Facebook announces new policy to ban White Nationalist content

click to enlarge The Facebook headquarters in Menlo Park, Calif., April 9, 2018. Facebook said on March 27, 2019, that it would ban white nationalist content from its platforms, a significant policy change that bows to longstanding demands from civil rights groups. - JASON HENRY/THE NEW YORK TIMES
Jason Henry/The New York Times
The Facebook headquarters in Menlo Park, Calif., April 9, 2018. Facebook said on March 27, 2019, that it would ban white nationalist content from its platforms, a significant policy change that bows to longstanding demands from civil rights groups.

By Liam Stack
New York Times News Service


Facebook said on Wednesday that it would ban white nationalist content from its platforms, a significant policy change that bows to long-standing demands from civil rights groups who said the tech giant was failing to confront the powerful reach of white extremism on social media.

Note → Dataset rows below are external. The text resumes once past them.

Organism: Mixta tenebrionis. Proteins placed by automatic annotation (unreviewed entries).

Sub-pathway: sulfite from sulfate
Step 1 of 3: sulfate adenylyltransferase (EC 2.7.7.4). Genes: cysN (FKM52_12605, A0A506V6Q1), cysD (FKM52_12610, A0A506V811)
  sulfate + ATP + H(+) = adenosine 5'-phosphosulfate + diphosphate [RHEA:18133]
Step 2 of 3: adenylyl-sulfate kinase (EC 2.7.1.25). Genes: cysC (FKM52_12600, A0A506V8B6)
  adenosine 5'-phosphosulfate + ATP = 3'-phosphoadenylyl sulfate + ADP + H(+) [RHEA:24152]
Step 3 of 3: phosphoadenylyl-sulfate reductase (thioredoxin) (EC 1.8.4.8). Genes: cysH (FKM52_12630, A0A506V7T4)
  [thioredoxin]-disulfide + sulfite + adenosine 3',5'-bisphosphate + 2 H(+) = [thioredoxin]-dithiol + 3'-phosphoadenylyl sulfate [RHEA:11724]

Sub-pathway: hydrogen sulfide from sulfite (NADPH route)
Step 1 of 1: assimilatory sulfite reductase (NADPH) (EC 1.8.1.2). Genes: cysI (FKM52_12635, A0A506V7F8), cysJ (FKM52_12640, A0A506V7H6)
  hydrogen sulfide + 3 NADP(+) + 3 H2O = sulfite + 3 NADPH + 4 H(+) [RHEA:13801]

Pathway: hydrogen sulfide biosynthesis (sulfur metabolism) in Mixta tenebrionis.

The threat posed by white nationalism on Facebook was violently underlined this month when a racist gunman killed 50 people at two mosques in New Zealand, using the platform to post live video of the attack. Facebook removed the video and the gunman’s account on Facebook and Instagram, but the footage was widely shared on YouTube, Twitter and Reddit.

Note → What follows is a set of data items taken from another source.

Organism: Candidatus Ornithobacterium hominis. Proteins placed by automatic annotation (unreviewed entries).

Sub-pathway: sulfite from sulfate
Step 2 of 3: adenylyl-sulfate kinase (EC 2.7.1.25). Genes: cysC (SAMEA104719789_00481, A0A383TUN5)
  adenosine 5'-phosphosulfate + ATP = 3'-phosphoadenylyl sulfate + ADP + H(+) [RHEA:24152]

Pathway: hydrogen sulfide biosynthesis (sulfur metabolism) in Candidatus Ornithobacterium hominis.
Hydrogen sulfide biosynthesis in Acidipila rosea

Class: Sulfur metabolism. Proteins placed by automatic annotation (unreviewed entries).

Sub-pathway: sulfite from sulfate
Step 1 of 3: sulfate adenylyltransferase (EC 2.7.7.4). Genes: cysN (C7378_1137, A0A4R1L5Y9)
  sulfate + ATP + H(+) = adenosine 5'-phosphosulfate + diphosphate [RHEA:18133]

The company had previously banned white supremacist content from its platforms but maintained a murky distinction among white supremacy, white nationalism and white separatism. On Wednesday, it said that its views had been changed by civil society groups and experts in race relations and that it now believed “white nationalism and separatism cannot be meaningfully separated from white supremacy and organized hate groups.”

As part of its policy change, Facebook said it would divert users who searched for white supremacist content to Life After Hate, a nonprofit that helps people leave hate groups, and would improve its ability to use artificial intelligence and machine learning to combat white nationalism.

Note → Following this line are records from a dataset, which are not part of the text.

Organism: Methylocaldum marinum. Proteins placed by automatic annotation (unreviewed entries).

Sub-pathway: sulfite from sulfate
Step 1 of 3: sulfate adenylyltransferase (EC 2.7.7.4). Genes: cysD (sS8_1693, A0A250KPP8), cysN (sS8_1692, A0A250KV38)
  sulfate + ATP + H(+) = adenosine 5'-phosphosulfate + diphosphate [RHEA:18133]
Step 2 of 3: adenylyl-sulfate kinase (EC 2.7.1.25). Genes: cysC (sS8_2741, A0A250KT22)
  adenosine 5'-phosphosulfate + ATP = 3'-phosphoadenylyl sulfate + ADP + H(+) [RHEA:24152]

Sub-pathway: hydrogen sulfide from sulfite (NADPH route)
Step 1 of 1: assimilatory sulfite reductase (NADPH) (EC 1.8.1.2). Genes: sS8_2243 (A0A250KRB4), cysI (sS8_2242, A0A250KRL9)
  hydrogen sulfide + 3 NADP(+) + 3 H2O = sulfite + 3 NADPH + 4 H(+) [RHEA:13801]

Pathway: hydrogen sulfide biosynthesis (sulfur metabolism) in Methylocaldum marinum.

The company said its decision takes effect next week.

“We didn’t originally apply the same rationale to expressions of white nationalism and separatism because we were thinking about broader concepts of nationalism and separatism — things like American pride and Basque separatism, which are an important part of people’s identity,” the company said in a statement.


Facebook’s decision was praised by civil rights groups and experts in extremism, many of whom had strongly disapproved of the company’s previous understanding of white nationalism.

Mark Pitcavage, who tracks domestic extremism for the Anti-Defamation League, said the term white nationalism “had always been used as a euphemism for white supremacy, and today it is still used as a euphemism for white supremacy.” He called the two terms “identically extreme.”

And he said comparisons between white nationalism and American patriotism or ethnic pride were misplaced.

“Whiteness is not an ethnicity, it is a skin color,” Pitcavage said. “And America is a multicultural society. White nationalism is simply a form of white supremacy. It is an ideology centered on hate.”